The building occupies a generous, unkempt site on Springhill Road just within the Moneymore Conservation Area boundary. In the northeast corner of the site stands a derelict cottage, four bays long and contemporary with the barn, originally built for a storekeeper. It features a sheeted timber door in the second bay and three boarded-up segmented-headed windows. The cottage walls are built of coursed white limestone with red brick trim to windows and painted stone. The roof is natural slate with two asymmetrically placed chimney stacks not sited on the gables; the gables are stone-faced and windowless. To the rear is a narrow enclosed yard with ruinous stores opposite the cottage. The building yard is heavily overgrown with vegetation.

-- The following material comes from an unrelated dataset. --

# Agps (Alkyldihydroxyacetonephosphate synthase, peroxisomal, Q8C0I1), Mus musculus

Lipid metabolism enzyme curated in SwissLipids (SLP:000000608). Curated reactions: 2.

- hexadecan-1-ol + 1-hexadecanoylglycerone 3-phosphate => hexadecanoate + H+ + 1-hexadecylglycerone 3-phosphate [RHEA:40660]
- a long-chain fatty acid + 1-hexadecanoylglycerone 3-phosphate => hexadecanoate + 1-acylglycerone 3-phosphate [RHEA:40728]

The Drapers' Company commissioned this building to provide a common barn for Moneymore where grain could be threshed. Booth prepared drawings in 1840, and the building was completed in 1843 by builder D. Magee. There is little recorded evidence of how the building was historically used. Currently, the ground floor operates as a repair garage, though not consistently open, while the upper floor is used as an indoor bowling alley. The minimal outward signs of activity suggest current site usage is minimal.

The building is of industrial archaeological interest and represents a rare survival of a purpose-built grain barn from this period in the region.